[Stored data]
Segment Open

## Further reactions
  S-Adenosyl-L-methionine => S-Adenosyl-L-homocysteine. S-Adenosyl-L-methionine + DNA cytosine <=> S-Adenosyl-L-homocysteine + 5-Methylcytosine in DNA (R04858, EC 2.1.1.37). Catalysed by DNA (cytosine-5)-methyltransferase 1: Q3V30_13135.
  L-Methionine => Methanethiol. L-Methionine + H2O <=> Methanethiol + Ammonia + 2-Oxobutanoate (R00654, EC 4.4.1.11). Catalysed by methionine-gamma-lyase: Q3V30_17470.
  S-Adenosyl-L-methionine => N-Acyl-L-homoserine lactone + 5'-Methylthioadenosine. Acyl-[acyl-carrier protein] + S-Adenosyl-L-methionine <=> Acyl-carrier protein + 5'-Methylthioadenosine + N-Acyl-L-homoserine lactone (R08940, EC 2.3.1.184). Catalysed by acyl homoserine lactone synthase: Q3V30_13655; acyl homoserine lactone synthase: Q3V30_04295, Q3V30_15925.
  1,2-Dihydroxy-5-(methylthio)pent-1-en-3-one => 3-(Methylthio)propanoate. 1,2-Dihydroxy-5-(methylthio)pent-1-en-3-one + Oxygen <=> 3-(Methylthio)propanoate + Formate + CO (R07363, EC 1.13.11.53). Catalysed by 1,2-dihydroxy-3-keto-5-methylthiopentene dioxygenase: Q3V30_16900.
  L-Homocysteine => L-Methionine. S-Methyl-L-methionine + L-Homocysteine <=> 2 L-Methionine (R11063, EC 2.1.1.10). Catalysed by homocysteine S-methyltransferase: mmuM (Q3V30_05300).
  L-Homoserine => O-Acetyl-L-homoserine. Acetyl-CoA + L-Homoserine <=> CoA + O-Acetyl-L-homoserine (R01776, EC 2.3.1.31). Catalysed by homoserine O-succinyltransferase/O-acetyltransferase: metA.
  O-Acetyl-L-homoserine => L-Homocysteine. O-Acetyl-L-homoserine + Thiosulfate + Thioredoxin + H+ <=> L-Homocysteine + Sulfite + Thioredoxin disulfide + Acetate (R02026). Catalysed by cystathionine gamma-synthase: metB.
  O-Acetyl-L-homoserine => L-Cystathionine. O-Acetyl-L-homoserine + L-Cysteine <=> L-Cystathionine + Acetate (R03217, EC 2.5.1.48). Catalysed by cystathionine gamma-synthase: metB.
  O-Succinyl-L-homoserine => 2-Oxobutanoate. O-Succinyl-L-homoserine + H2O <=> 2-Oxobutanoate + Succinate + Ammonia (R00999, EC 2.5.1.48). Catalysed by cystathionine gamma-synthase: metB.
  2-Oxobutanoate <=> (S)-2-Aminobutanoate. (S)-2-Aminobutanoate + 2-Oxoglutarate <=> 2-Oxobutanoate + L-Glutamate (R10991, EC 2.6.1.42). Catalysed by branched-chain amino acid aminotransferase: Q3V30_20395.
  (S)-2-Aminobutanoate => gamma-L-Glutamyl-L-2-aminobutyrate. ATP + L-Glutamate + (S)-2-Aminobutanoate <=> ADP + Orthophosphate + gamma-L-Glutamyl-L-2-aminobutyrate (R10993, EC 6.3.2.2). Catalysed by glutamate---cysteine ligase: gshA (Q3V30_05070).
  O-Succinyl-L-homoserine => L-Homocysteine. O-Succinyl-L-homoserine + Hydrogen sulfide <=> L-Homocysteine + Succinate (R01288, EC 2.5.1.48). Catalysed by cystathionine gamma-synthase: metB.
  L-Cysteine <=> Pyruvate. L-Cysteine + H2O <=> Hydrogen sulfide + Pyruvate + Ammonia (R00782, EC 4.4.1.13, 4.4.1.28). Catalysed by cysteine-S-conjugate beta-lyase: metC; cysteine-S-conjugate beta-lyase: Q3V30_09595, Q3V30_12220; L-cysteine desulfidase: Q3V30_16210.
  3-Sulfino-L-alanine => 3-Sulfinylpyruvate. 3-Sulfino-L-alanine + 2-Oxoglutarate <=> 3-Sulfinylpyruvate + L-Glutamate (R02619, EC 2.6.1.1). Catalysed by aspartate aminotransferase: Q3V30_13950.
  Mercaptopyruvate => Pyruvate. Mercaptopyruvate + Thioredoxin <=> Hydrogen sulfide + Pyruvate + Thioredoxin disulfide (R03105, EC 2.8.1.2). Catalysed by thiosulfate/3-mercaptopyruvate sulfurtransferase: sseA (Q3V30_05610).
  L-Cysteine <=> Mercaptopyruvate. L-Cysteine + 2-Oxoglutarate <=> Mercaptopyruvate + Glutamate (R00896, EC 2.6.1.1). Catalysed by aspartate aminotransferase: Q3V30_13950.
  L-Cysteate <=> 3-Sulfopyruvate. L-Cysteate + 2-Oxoglutarate <=> 3-Sulfopyruvate + L-Glutamate (R02433, EC 2.6.1.1). Catalysed by aspartate aminotransferase: Q3V30_13950.
  D-Cysteine => Pyruvate. D-Cysteine + H2O <=> Hydrogen sulfide + Ammonia + Pyruvate (R01874, EC 4.4.1.15). Catalysed by D-cysteine desulfhydrase: Q3V30_12610.
  L-Cystine => Thiocysteine. L-Cystine + H2O <=> Pyruvate + Ammonia + Thiocysteine (R02408, EC 4.4.1.13). Catalysed by cysteine-S-conjugate beta-lyase: metC; cysteine-S-conjugate beta-lyase: Q3V30_09595, Q3V30_12220.
  L-Serine => Dehydroalanine. L-Serine <=> Dehydroalanine + H2O (R00590, EC 4.3.1.17). Catalysed by L-serine dehydratase: sdaA (Q3V30_11520).
  O-Phospho-L-serine <=> 3-Phosphonooxypyruvate. O-Phospho-L-serine + 2-Oxoglutarate <=> 3-Phosphonooxypyruvate + L-Glutamate (R04173, EC 2.6.1.52). Catalysed by phosphoserine aminotransferase: serC (Q3V30_14050).
  3-Phosphonooxypyruvate <=> 3-Phospho-D-glycerate. 3-Phospho-D-glycerate + NAD+ <=> 3-Phosphonooxypyruvate + NADH + H+ (R01513, EC 1.1.1.95). Catalysed by D-3-phosphoglycerate dehydrogenase / 2-oxoglutarate reductase: serA (Q3V30_04070), Q3V30_09780, Q3V30_17525.
  O-Phospho-L-serine => L-Cysteine. O-Phospho-L-serine + Hydrogen sulfide <=> L-Cysteine + Orthophosphate (R07274, EC 2.5.1.47). Catalysed by cysteine synthase: Q3V30_04855.
  O-Acetyl-L-serine => S-Sulfo-L-cysteine. O-Acetyl-L-serine + Thiosulfate <=> S-Sulfo-L-cysteine + Acetate (R03132, EC 2.5.1.144). Catalysed by S-sulfo-L-cysteine synthase (O-acetyl-L-serine-dependent): cysM (Q3V30_06020).
  L-Methionine S-oxide => L-Methionine. L-Methionine + Thioredoxin disulfide + H2O <=> L-Methionine S-oxide + Thioredoxin (R02025, EC 1.8.4.14). Catalysed by L-methionine (R)-S-oxide reductase: Q3V30_11615.
  (2R)-3-Sulfolactate <=> 3-Sulfopyruvate. (2R)-3-Sulfolactate + NAD+ <=> 3-Sulfopyruvate + NADH + H+ (R07136, EC 1.1.1.37). Catalysed by malate dehydrogenase: mdh (Q3V30_02435).

## Other genes on the map
  cysK (Q3V30_06055): (GenBank) cysteine synthase

Name of this pathway: Cysteine and methionine metabolism - Erwinia pyri
KEGG pathway epi00270
Class: Metabolism > Amino acid metabolism

Cysteine and methionine are sulfur-containing amino acids. Cysteine is synthesized from serine through different pathways in different organism groups. In bacteria and plants, cysteine is converted from serine (via acetylserine) by transfer of hydrogen sulfide. In animals, methionine-derived homocysteine is used as sulfur source and its condensation product with serine (cystathionine) is converted to cysteine. Cysteine is metabolized to pyruvate in multiple routes. Methionine is an essential amino acid, which animals cannot synthesize. In bacteria and plants, methionine is synthesized from aspartate. S-Adenosylmethionine (SAM), synthesized from methionine and ATP, is a methyl group donor in many important transfer reactions including DNA methylation for regulation of gene expression. SAM may also be used to regenerate methionine in the methionine salvage pathway.

## Modules complete in this genome
  Cysteine biosynthesis, serine => cysteine (M00021)
  Methionine salvage pathway (M00034)
  Methionine biosynthesis, aspartate => homoserine => methionine (M00017)
Organism: Ananas comosus
Source: MapMan bin assignment (PLAZA 5.0)

Genes assigned to this bin (5):
Aco007554 Aco030299 LOC109712276 LOC109722803 LOC109723506

MapMan bin: Cell wall organisation > cutin and suberin > cuticular lipid formation > alkane-forming pathway > CER1-CER3 alkane-forming complex > electron supply module > electron shuttle hemoprotein (Cyt-b5)
Identifier: 21.9.1.7.1.3.2
Parent terms: is a Cell wall organisation > cutin and suberin > cuticular lipid formation > alkane-forming pathway > CER1-CER3 alkane-forming complex > electron supply module
Interactions and regulation (reference wiring, genes placed by orthology)
- Protein binds UBA52 group (UBA52, RPS27A, UBB, UBC, 132433681 [RP-S27Ae], 132439676 [RP-S27Ae]).
- PRNP inhibits the complex of PSMA6 group (PSMA6, PSMA2, PSMA4, PSMA8, PSMA7, PSMA5, PSMA1, PSMA3, PSMB6, PSMB7, PSMB3, PSMB2, PSMB5, PSMB1, PSMB4) + PSMC2 group (PSMC2, PSMC1, PSMC4, PSMC6, PSMC3, PSMC5, PSMD2, PSMD1, PSMD3, PSMD12, PSMD11, PSMD6, PSMD7, PSMD13, PSMD4, PSMD14, PSMD8, ADRM1, SEM1).
- SOD1 inhibits the complex of PSMA6 group + PSMC2 group.
- SNCA inhibits the complex of PSMA6 group + PSMC2 group.
- Amyloid beta protein 40/Amyloid beta protein 42 inhibits the complex of PSMA6 group + PSMC2 group.
- HTT inhibits the complex of PSMA6 group + PSMC2 group.
- TARDBP indirectly activates PSMA6 group.
- Amyloid beta protein 40/Amyloid beta protein 42 activates CHRM1/CHRM3/CHRM5 and GRIN1 group (GRIN1, GRIN2A, GRIN2B, GRIN2C, GRIN2D).
- Amyloid beta protein 40/Amyloid beta protein 42 indirectly activates GRM5.
- CHRM1/CHRM3/CHRM5 activates GNAQ.
- GNAQ activates PLCB2 group (PLCB2, PLCB3, PLCB1, PLCB4, PLCG1).
- PLCB2 group activates Diacylglycerol and D-myo-Inositol 1,4,5-trisphosphate.
- Diacylglycerol activates PRKCA/PRKCB/PRKCG.
- PRKCA/PRKCB/PRKCG inhibits TRPC3.
- D-myo-Inositol 1,4,5-trisphosphate activates ITPR1/ITPR2.
- GRM5 activates GNAQ.
- Acetylcholine activates CHRM1/CHRM3/CHRM5.
- SPTBN2 inhibits GRM1 by phosphorylation.
- GRM1 activates GNAQ.
- UBE2L3/UBE2L6/132426792 [UBE2L3] binds UBA52 group.
- PRNP indirectly activates GRIN1 group.
- PSEN1/PSEN2 activates ITPR1/ITPR2 and RYR1/RYR2/RYR3.
- VAPB inhibits ATF6.
- ATF6 induces expression of DDIT3, HSPA5 and XBP1.
- UBA1 group (UBA1, UBA7, 132419240 [UBE1], 132419244 [UBE1]) binds UBA52 group.
- L-Glutamate activates GRM5, GRIN1 group and GRIA1 group (GRIA1, GRIA2, GRIA3, GRIA4).
- PDYN activates GRIN1 group.
- HTT has lost its interaction with DLG4.
- DLG4 activates GRIN1 group.
- AGPAT4 activates PLCB2 group.
- HTT activates ITPR1/ITPR2.
- ATXN2/ATXN2L/ATXN3 activates ITPR1/ITPR2.
- Calcium cation activates CALM3 group (CALM3, CALM1, CALML6, CALM2, 132418959 [CALM], 132419870 [CALM], 132431738 [CALM], 132440234 [CALM]).
- CALM3 group activates PPP3CA group (PPP3CA, PPP3CC, PPP3CB, PPP3R2, PPP3R1).
- PPP3CA group activates BAD by dephosphorylation.
- BAD indirectly activates 132424235 [CYC].
- 132424235 [CYC] activates CASP9.
- CASP9 activates CASP3.
- SOD1 inhibits HSPA5.
- HSPA5 inhibits ATF6, ERN1 and EIF2AK3.
- ERN1 activates XBP1 and TRAF2.
- TRAF2 activates MAP3K5 and 132429390 [CASP12].
- MAP3K5 activates MAP2K7.
- MAP2K7 activates MAPK9/MAPK8 by phosphorylation.
- XBP1 induces expression of DDIT3.
- EIF2AK3 activates EIF2S1.
- EIF2S1 activates ATF4.
- ATF4 induces expression of DDIT3.
- SNCA inhibits HSPA5.
- Amyloid beta protein 40/Amyloid beta protein 42 activates CACNA1B group (CACNA1B, CACNA1C, CACNA1D, CACNA1F, CACNA1S), 132419772 [CHRNA7] and FAS.
- FAS activates FADD.
- FADD activates CASP8.
- CASP8 activates BID.
- BID activates BAX and BAK1.
- PRNP inhibits CACNA1B group.
- HTT inhibits STX1A.
- STX1A inhibits CACNA1B group.
- PRNP inhibits HSPA5.
- HTT activates MAP3K10.
- MAP3K10 activates MAP2K7 by phosphorylation.
- Rotenone inhibits NDUFV1 group (NDUFV1, NDUFV2, NDUFV3, NDUFA1, NDUFA2, NDUFA3, COXFA4, COXFA4L2, NDUFA5, NDUFA6, NDUFA7, NDUFA8, NDUFA9, NDUFA10, NDUFAB1, NDUFA11, NDUFA12, NDUFA13, NDUFB2, NDUFB3, NDUFB4, NDUFB5, NDUFB7, NDUFB8, NDUFB9, NDUFB10, NDUFB11, NDUFS1, NDUFS2, NDUFS3, NDUFS4, NDUFS5, NDUFS6, NDUFS7, NDUFS8, NDUFC1, NDUFC2, 132437396 [NDUFC2]).
- FASLG activates FAS.
- 1-Methyl-4-phenylpyridinium inhibits NDUFV1 group.
- PINK1 inhibits NDUFV1 group.
- SNCA inhibits NDUFV1 group.
- TARDBP inhibits NDUFV1 group.
- LRRK2 indirectly activates 132424235 [CYC].
- HTT has lost its interaction with the complex of IFT57 + CASP8.
- The complex of IFT57 + CASP8 activates CASP3.
- 132429390 [CASP12] activates CASP3.
- Maneb inhibits UQCRFS1 group (UQCRFS1, CYC1, UQCRC1, UQCRC2, UQCRH, UQCRQ, UQCR10).
- SOD1 inhibits VDAC1 and TOMM40/TOMM40L.
- SOD1 indirectly activates Superoxide/Hydrogen peroxide.
- Amyloid beta protein 40/Amyloid beta protein 42 inhibits COX4I1 group (COX4I1, COX4I2, COX5A, COX5B, COX6A1, COX6A2, COX6B1, COX6B2, COX6C, COX7A1, COX7A2L, COX7A2, COX7B, COX7B2, COX7C, COX8C).
- HTT inhibits SDHA group (SDHA, SDHB, SDHC, 132426147 [SDHC], 132417523 [SDHD]) and UQCRFS1 group.
- BCL2 inhibits VDAC1.
- HTRA2 inhibits 132424235 [CYC].
- TRAP1 inhibits 132424235 [CYC].
- APAF1 activates CASP9.
- PINK1 has lost its interaction with AGPAT4.
- AGPAT4 has lost its interaction with MFN1/MFN2/132428982 [MFN1].
- Amyloid beta protein 40/Amyloid beta protein 42 activates PPID/132418803 [PPID].
- Amyloid beta protein 40/Amyloid beta protein 42 inhibits HSD17B10.
- HSD17B10 activates VDAC1 group (VDAC1, SLC25A4, SLC25A5, SLC25A6, SLC25A31, PPIF, VDAC2, VDAC3, 132439381 [SLC25A4S], 132434001 [VDAC3]).
- VDAC1 group indirectly activates 132424235 [CYC].
- PPID/132418803 [PPID] activates VDAC1 group.
- PARK7 has lost its interaction with BCL2L1.
- BCL2L1 has lost its interaction with BAX.
- BAX indirectly activates 132424235 [CYC].
- AGPAT4 has lost its interaction with BAX.
- TNF activates TNFRSF1A/TNFRSF1B.
- TNFRSF1A/TNFRSF1B activates DAXX.
- DAXX activates MAP3K5.
- MAP3K5 activates MAP2K3 and MAP2K6 by phosphorylation.
- MAP2K3 activates MAPK13 group (MAPK13, MAPK14, MAPK12, MAPK11) by phosphorylation.
- MAP2K6 activates MAPK13 group by phosphorylation.
- OPTN has lost its interaction with MAP1LC3B/MAP1LC3C/MAP1LC3A.
- NEFL inhibits KIF5B group (KIF5B, KIF5C, KIF5A, KLC3, KLC1, KLC2, KLC4).
- The complex of TBK1 + TANK activates SMCR8 by phosphorylation.
- The complex of TBK1 + TANK has lost its interaction with SQSTM1.
- SQSTM1 has lost its interaction with MAP1LC3B/MAP1LC3C/MAP1LC3A.
- RAB1A has lost its interaction with C9orf72.
- C9orf72 has lost its interaction with the complex of ULK1/ULK2 + ATG13 + ATG101.
- The complex of ULK1/ULK2 + ATG13 + ATG101 activates the complex of BECN1/BECN2 + PIK3R4 by phosphorylation.
- HTT inhibits BECN1/BECN2.
- ATXN3 has lost its interaction with BECN1/BECN2.
- ALS2 has lost its interaction with RAB5A.
- ALS2 binds RAC1.
- PSEN1 activates GSK3B.
- GSK3B inhibits KIF5B group by phosphorylation.
- NEFM inhibits KIF5B group.
- NEFH inhibits KIF5B group.
- MTOR inhibits ULK1/ULK2.
- ATG101 activates RB1CC1 by phosphorylation.
- The complex of BECN1/BECN2 + PIK3R4 + NRBF2 + PIK3C3 + ATG14 activates 1-Phosphatidyl-1D-myo-inositol 3-phosphate.
- 1-Phosphatidyl-1D-myo-inositol 3-phosphate activates WIPI1/WIPI2 and ZFYVE1.
- ATG2B/ATG2A binds WIPI1/WIPI2.
- Calcium cation activates PPP3CA group and CAPN1/132414909 [CAPN2].
- CAPN1/132414909 [CAPN2] activates CDK5R1.
- PPP3CA group activates GSK3B.
- GSK3B activates MAPT by phosphorylation.
- MAPT inhibits TUBAL3 group (TUBAL3, TUBA8, 132428350 [TUBA], 132428769 [TUBA], 132433649 [TUBA], 132433650 [TUBA], 132433651 [TUBA], 132436074 [TUBA], 132436079 [TUBA]) and TUBB4A group (TUBB4A, TUBB4B, TUBB, TUBB6, TUBB1, 132416269 [TUBB], 132432868 [TUBB], 132432869 [TUBB]).
- CALM3 group activates CAMK2A group (CAMK2A, CAMK2D, CAMK2B, CAMK2G).
- CAMK2A group activates MAPT by phosphorylation.
- CDK5R1 activates MAPT by phosphorylation.
- PRNP activates GSK3B and CSNK2A2 group (CSNK2A2, CSNK2A1, CSNK2B, 132438743 [CSNK2A]).
- CSNK2A2 group inhibits KIF5B group by phosphorylation.
- HTT activates MAPK9/MAPK8.
- MAPK9/MAPK8 inhibits KIF5B group by phosphorylation.
- FZD7 group (FZD7, FZD1, FZD2, FZD3, FZD4, FZD8, FZD5, FZD6, FZD10, FZD9) activates DVL2/DVL3/DVL1.
- DVL2/DVL3/DVL1 inhibits GSK3B.
- GSK3B inhibits CTNNB1 by phosphorylation.
- CDK5 activates MAPT by phosphorylation.
- SOD1 inhibits DNAH2 group (DNAH2, DNAH9, DNAH17, DNAH5, DNAH7, DNAH11, DNAH1, DNAH12, DNAH8, DNAH6, DNAH10, DNAH3, DNAI1, DNAI2, DNAL1, DNAL4).
- Amyloid beta protein 40/Amyloid beta protein 42 activates AGER.
- Amyloid beta protein 40/Amyloid beta protein 42 indirectly activates DKK4/DKK2/DKK1.
- DKK4/DKK2/DKK1 inhibits WNT1 group (WNT1, WNT2, WNT2B, WNT4, WNT5A, WNT5B, WNT6, WNT7A, WNT7B, WNT9B, WNT9A, WNT10A, WNT10B, WNT11, WNT16).
- WNT1 group activates the complex of LRP5/LRP6 + FZD7 group.
- AGER activates HRAS group (HRAS, KRAS, NRAS, 132422776 [HRAS]) and NOX1/CYBB/NOX4.
- NOX1/CYBB/NOX4 activates Superoxide.
- Superoxide activates RELA/NFKB1.
- RELA/NFKB1 induces expression of NOS2, PTGS2, TNF, IL6, IL1A/IL1B and CSF1.
- HRAS group activates ARAF/BRAF/RAF1.
- ARAF/BRAF/RAF1 activates MAP2K1/MAP2K2 by phosphorylation.
- MAP2K1/MAP2K2 activates MAPK1/MAPK3 by phosphorylation.
- [Protein]-N(epsilon)-(carboxymethyl)lysine/[Protein]-N(epsilon)-(carboxyethyl)lysine/[Protein]-pyrraline activates AGER.
Lysine degradation II

Organism: Cannabis sativa
Source: Plant Reactome R-CSC-1119365

Inferred computationally, by protein orthology, from the curated rice pathway; names of forms and residue numbers follow that pathway's proteins.

Parent pathway: Amino acid catabolism

Steps, following the curated links (steps without a link are placed after those that make their inputs):

Reaction 1: NADPH + L-Lys + alpha-ketoglutarate-----> SACN + H2O + NADP+
2OG [mitochondrial matrix] + L-Lys [mitochondrial matrix] + NADPH [mitochondrial matrix] => H2O + NADP+ [mitochondrial matrix] + SACN [mitochondrial matrix]
Catalyst: LOC115705496 [mitochondrion], saccharopine dehydrogenase (NADP+, L-lysine-forming) activity (EC 1.5.1.8)
Where:
  2OG = 2-oxoglutarate(2-)
  L-Lys = L-lysinium(1+)
  SACN = L-saccharopinate(1-)

Reaction 2: Saccharopine ---> 2-aminoadipate-6-semialdehyde
H2O + SACN [plastid] + NAD+ [plastid stroma] => 2-aminoadipate-6-semialdehyde [plastid] + L-Glu [plastid stroma] + NADH [plastid stroma]
Catalyst: evm.TU.06.1224 [plastid], saccharopine dehydrogenase (NAD+, L-glutamate-forming) activity (EC 1.5.1.9)
Where:
  2-aminoadipate-6-semialdehyde = allysine
  L-Glu = L-glutamate(1-)

Reaction 3: 2-aminoadipate-6-semialdehyde + NAD + H2O ---> alpha-aminoadipate + NADH
H2O + 2-aminoadipate-6-semialdehyde [mitochondrial matrix] + NAD+ [mitochondrial matrix] => alpha-aminoadipate [mitochondrial matrix] + NADH [mitochondrial matrix]
Catalyst: evm.TU.02.1046 [mitochondrial matrix], L-aminoadipate-semialdehyde dehydrogenase [NAD(P)+] activity (EC 1.2.1.31)
Where:
  alpha-aminoadipate = 2-aminoadipic acid

Reaction 4: 2-ketoadipate + lipoamide ---> S-glutaryldihydroliopamide + CO2
2-OA + LIPAM => S-glutaryldihydrolipoamide + CO2
Compartment: mitochondrial matrix
Catalyst: Homologues of 2-oxoglutarate dehydrogenase E1 component, oxoglutarate dehydrogenase (succinyl-transferring) activity (EC 1.2.4.2)
Where:
  2-OA = 2-oxoadipate(2-)
  LIPAM = lipoamide
  S-glutaryldihydrolipoamide = S(8)-glutaryldihydrolipoamide
  Homologues of 2-oxoglutarate dehydrogenase E1 component = any of evm.TU.04.1081, evm.TU.02.3285
Leads to: step 5

Reaction 5: S-glutaryldihydrolipoamide + succinyl-CoA ----> Glutaryl-CoA + S-succinyldihydrolipoamide
S-glutaryldihydrolipoamide + SUCC-CoA => S-succinyldihydrolipoamide + GL-CoA
Compartment: mitochondrial matrix
Catalyst: evm.TU.01.1912, dihydrolipoyllysine-residue succinyltransferase activity (EC 2.3.1.61)
Where:
  SUCC-CoA = succinyl-CoA(5-)
  S-succinyldihydrolipoamide = S(8)-succinyldihydrolipoamide
  GL-CoA = glutaryl-CoA(5-)

Genes (6): LOC115705496, evm.TU.01.1912, evm.TU.02.1046, evm.TU.02.3285, evm.TU.04.1081, evm.TU.06.1224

Segment Closed

An exact copy of the lines above between the line holding "- PRNP inhibits the" and the line holding "- TARDBP indirectly activates PSMA6 group.", inclusive, is the whole answer.

RESPONSE BOX
- PRNP inhibits the complex of PSMA6 group (PSMA6, PSMA2, PSMA4, PSMA8, PSMA7, PSMA5, PSMA1, PSMA3, PSMB6, PSMB7, PSMB3, PSMB2, PSMB5, PSMB1, PSMB4) + PSMC2 group (PSMC2, PSMC1, PSMC4, PSMC6, PSMC3, PSMC5, PSMD2, PSMD1, PSMD3, PSMD12, PSMD11, PSMD6, PSMD7, PSMD13, PSMD4, PSMD14, PSMD8, ADRM1, SEM1).
- SOD1 inhibits the complex of PSMA6 group + PSMC2 group.
- SNCA inhibits the complex of PSMA6 group + PSMC2 group.
- Amyloid beta protein 40/Amyloid beta protein 42 inhibits the complex of PSMA6 group + PSMC2 group.
- HTT inhibits the complex of PSMA6 group + PSMC2 group.
- TARDBP indirectly activates PSMA6 group.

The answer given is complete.